> [Action item] Should the word "glucose" occur in a line of the records, copy that line.

(Records for this task)

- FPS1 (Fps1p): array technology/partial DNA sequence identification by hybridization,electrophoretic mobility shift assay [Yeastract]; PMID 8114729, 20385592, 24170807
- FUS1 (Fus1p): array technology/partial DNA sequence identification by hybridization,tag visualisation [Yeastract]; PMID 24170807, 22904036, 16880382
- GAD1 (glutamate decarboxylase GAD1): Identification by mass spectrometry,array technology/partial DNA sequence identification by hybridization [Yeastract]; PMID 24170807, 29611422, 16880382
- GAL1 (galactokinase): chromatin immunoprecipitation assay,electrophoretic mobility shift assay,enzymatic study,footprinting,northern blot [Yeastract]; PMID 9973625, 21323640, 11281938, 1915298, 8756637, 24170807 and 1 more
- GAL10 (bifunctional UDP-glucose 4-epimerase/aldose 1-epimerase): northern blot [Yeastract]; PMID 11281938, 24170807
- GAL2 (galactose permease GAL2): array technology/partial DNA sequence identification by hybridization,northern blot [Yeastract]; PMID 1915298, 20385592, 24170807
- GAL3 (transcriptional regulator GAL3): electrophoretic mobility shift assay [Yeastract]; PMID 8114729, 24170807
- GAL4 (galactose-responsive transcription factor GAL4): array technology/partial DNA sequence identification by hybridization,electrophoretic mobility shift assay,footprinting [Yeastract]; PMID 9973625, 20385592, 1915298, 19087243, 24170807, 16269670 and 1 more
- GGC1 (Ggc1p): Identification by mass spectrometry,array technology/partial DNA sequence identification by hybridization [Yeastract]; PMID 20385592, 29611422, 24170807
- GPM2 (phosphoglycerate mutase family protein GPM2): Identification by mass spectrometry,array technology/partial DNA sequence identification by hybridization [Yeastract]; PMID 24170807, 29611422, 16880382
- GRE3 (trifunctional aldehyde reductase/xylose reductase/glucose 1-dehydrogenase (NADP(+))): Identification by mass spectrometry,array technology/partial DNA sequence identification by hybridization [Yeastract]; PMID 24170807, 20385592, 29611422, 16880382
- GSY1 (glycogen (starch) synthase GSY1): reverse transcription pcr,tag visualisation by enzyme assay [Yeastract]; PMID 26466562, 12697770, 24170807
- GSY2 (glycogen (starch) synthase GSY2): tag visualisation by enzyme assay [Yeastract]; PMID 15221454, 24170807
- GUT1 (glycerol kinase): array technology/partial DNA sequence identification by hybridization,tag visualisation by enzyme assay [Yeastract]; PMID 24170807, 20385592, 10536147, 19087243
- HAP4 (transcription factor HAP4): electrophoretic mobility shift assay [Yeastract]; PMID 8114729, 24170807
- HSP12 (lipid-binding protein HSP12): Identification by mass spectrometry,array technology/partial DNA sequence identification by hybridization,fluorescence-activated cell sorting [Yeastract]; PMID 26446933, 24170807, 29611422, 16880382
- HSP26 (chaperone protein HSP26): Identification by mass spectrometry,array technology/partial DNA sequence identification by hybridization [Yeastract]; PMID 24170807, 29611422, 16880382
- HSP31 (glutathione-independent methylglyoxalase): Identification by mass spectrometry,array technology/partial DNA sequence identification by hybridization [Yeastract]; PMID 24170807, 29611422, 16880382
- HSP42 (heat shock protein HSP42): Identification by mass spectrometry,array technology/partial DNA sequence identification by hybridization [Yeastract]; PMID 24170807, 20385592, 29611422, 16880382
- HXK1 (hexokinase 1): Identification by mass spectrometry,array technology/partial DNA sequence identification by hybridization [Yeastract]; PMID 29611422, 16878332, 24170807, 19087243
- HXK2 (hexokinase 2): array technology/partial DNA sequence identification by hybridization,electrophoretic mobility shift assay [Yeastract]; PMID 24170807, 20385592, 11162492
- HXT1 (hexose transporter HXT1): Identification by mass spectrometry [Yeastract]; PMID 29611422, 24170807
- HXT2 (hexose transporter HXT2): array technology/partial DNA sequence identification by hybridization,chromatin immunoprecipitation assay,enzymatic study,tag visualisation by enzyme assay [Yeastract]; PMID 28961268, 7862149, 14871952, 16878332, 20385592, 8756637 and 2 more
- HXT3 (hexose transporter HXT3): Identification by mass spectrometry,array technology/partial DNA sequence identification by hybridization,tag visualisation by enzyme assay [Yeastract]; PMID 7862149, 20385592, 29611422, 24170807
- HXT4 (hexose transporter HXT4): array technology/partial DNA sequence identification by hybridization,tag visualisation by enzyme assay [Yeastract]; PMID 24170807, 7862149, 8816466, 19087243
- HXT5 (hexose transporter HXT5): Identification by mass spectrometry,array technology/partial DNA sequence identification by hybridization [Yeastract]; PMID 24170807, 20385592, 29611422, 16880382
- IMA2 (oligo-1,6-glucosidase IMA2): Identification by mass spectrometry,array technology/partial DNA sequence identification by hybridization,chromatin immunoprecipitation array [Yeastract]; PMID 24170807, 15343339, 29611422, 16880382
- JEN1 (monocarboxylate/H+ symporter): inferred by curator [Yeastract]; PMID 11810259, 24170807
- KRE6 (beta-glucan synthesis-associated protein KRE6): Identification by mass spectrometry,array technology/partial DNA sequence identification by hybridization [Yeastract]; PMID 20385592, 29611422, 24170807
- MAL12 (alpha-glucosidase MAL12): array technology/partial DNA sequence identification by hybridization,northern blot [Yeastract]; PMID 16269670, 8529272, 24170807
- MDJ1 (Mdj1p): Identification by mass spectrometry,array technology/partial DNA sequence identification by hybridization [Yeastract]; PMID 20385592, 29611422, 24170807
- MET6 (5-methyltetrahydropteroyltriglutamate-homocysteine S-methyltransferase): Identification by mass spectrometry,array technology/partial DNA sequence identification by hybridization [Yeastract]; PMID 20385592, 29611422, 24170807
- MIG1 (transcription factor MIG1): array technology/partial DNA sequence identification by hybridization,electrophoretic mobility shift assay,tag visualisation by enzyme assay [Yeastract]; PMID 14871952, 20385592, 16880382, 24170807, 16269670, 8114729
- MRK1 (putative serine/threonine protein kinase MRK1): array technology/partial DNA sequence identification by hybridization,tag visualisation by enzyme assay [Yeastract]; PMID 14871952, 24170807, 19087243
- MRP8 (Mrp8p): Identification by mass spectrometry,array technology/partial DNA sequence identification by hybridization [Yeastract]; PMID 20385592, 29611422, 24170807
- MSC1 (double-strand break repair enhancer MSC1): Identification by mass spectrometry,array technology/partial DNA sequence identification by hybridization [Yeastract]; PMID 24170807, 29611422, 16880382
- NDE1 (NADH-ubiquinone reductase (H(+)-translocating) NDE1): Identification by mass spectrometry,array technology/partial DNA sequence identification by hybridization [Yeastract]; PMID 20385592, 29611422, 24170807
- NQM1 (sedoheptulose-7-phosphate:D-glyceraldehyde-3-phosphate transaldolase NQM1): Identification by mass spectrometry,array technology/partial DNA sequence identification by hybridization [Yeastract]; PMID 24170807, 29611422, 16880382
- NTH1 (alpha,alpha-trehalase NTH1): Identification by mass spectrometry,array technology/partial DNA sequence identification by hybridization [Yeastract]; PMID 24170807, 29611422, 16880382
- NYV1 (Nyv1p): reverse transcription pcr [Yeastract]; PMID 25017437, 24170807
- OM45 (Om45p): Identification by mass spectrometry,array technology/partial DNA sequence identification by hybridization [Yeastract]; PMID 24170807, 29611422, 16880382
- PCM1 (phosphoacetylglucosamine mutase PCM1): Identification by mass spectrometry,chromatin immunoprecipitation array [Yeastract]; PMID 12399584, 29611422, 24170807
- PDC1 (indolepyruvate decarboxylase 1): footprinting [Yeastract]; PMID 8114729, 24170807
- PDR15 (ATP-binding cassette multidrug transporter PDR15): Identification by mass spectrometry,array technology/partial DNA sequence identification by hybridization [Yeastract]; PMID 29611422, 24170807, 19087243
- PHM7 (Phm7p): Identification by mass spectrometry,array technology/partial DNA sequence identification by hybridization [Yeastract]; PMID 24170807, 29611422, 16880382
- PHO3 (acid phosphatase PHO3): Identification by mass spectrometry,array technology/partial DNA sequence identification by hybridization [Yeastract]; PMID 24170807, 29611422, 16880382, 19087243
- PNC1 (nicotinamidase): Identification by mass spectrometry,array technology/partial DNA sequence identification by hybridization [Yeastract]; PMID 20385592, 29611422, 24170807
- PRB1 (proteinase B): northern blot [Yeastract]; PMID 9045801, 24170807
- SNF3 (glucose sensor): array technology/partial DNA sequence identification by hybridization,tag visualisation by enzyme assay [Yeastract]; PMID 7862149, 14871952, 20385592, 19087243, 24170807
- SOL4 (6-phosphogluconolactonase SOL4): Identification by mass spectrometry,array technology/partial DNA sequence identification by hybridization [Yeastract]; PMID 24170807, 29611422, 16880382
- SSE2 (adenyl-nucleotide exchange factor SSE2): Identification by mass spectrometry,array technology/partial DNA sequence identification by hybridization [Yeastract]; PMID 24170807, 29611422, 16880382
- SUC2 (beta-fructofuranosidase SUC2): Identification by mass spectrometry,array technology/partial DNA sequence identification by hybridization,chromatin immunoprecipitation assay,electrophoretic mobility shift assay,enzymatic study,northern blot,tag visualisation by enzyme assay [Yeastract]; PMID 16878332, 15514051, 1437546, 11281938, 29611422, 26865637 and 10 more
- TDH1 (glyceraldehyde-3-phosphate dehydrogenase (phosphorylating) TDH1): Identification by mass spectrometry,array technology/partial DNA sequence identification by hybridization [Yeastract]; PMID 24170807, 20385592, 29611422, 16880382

(End Records for this task)
(Records for this task)

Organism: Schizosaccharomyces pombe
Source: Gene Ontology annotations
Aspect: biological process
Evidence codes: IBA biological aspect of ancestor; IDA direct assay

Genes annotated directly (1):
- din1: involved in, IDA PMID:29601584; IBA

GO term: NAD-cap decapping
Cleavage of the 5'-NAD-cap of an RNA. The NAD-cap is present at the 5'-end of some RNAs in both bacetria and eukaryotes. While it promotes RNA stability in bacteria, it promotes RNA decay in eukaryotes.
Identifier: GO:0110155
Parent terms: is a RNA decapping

(End Records for this task)

> [Answer to this exercise]
- GAL10 (bifunctional UDP-glucose 4-epimerase/aldose 1-epimerase): northern blot [Yeastract]; PMID 11281938, 24170807
- GRE3 (trifunctional aldehyde reductase/xylose reductase/glucose 1-dehydrogenase (NADP(+))): Identification by mass spectrometry,array technology/partial DNA sequence identification by hybridization [Yeastract]; PMID 24170807, 20385592, 29611422, 16880382
- SNF3 (glucose sensor): array technology/partial DNA sequence identification by hybridization,tag visualisation by enzyme assay [Yeastract]; PMID 7862149, 14871952, 20385592, 19087243, 24170807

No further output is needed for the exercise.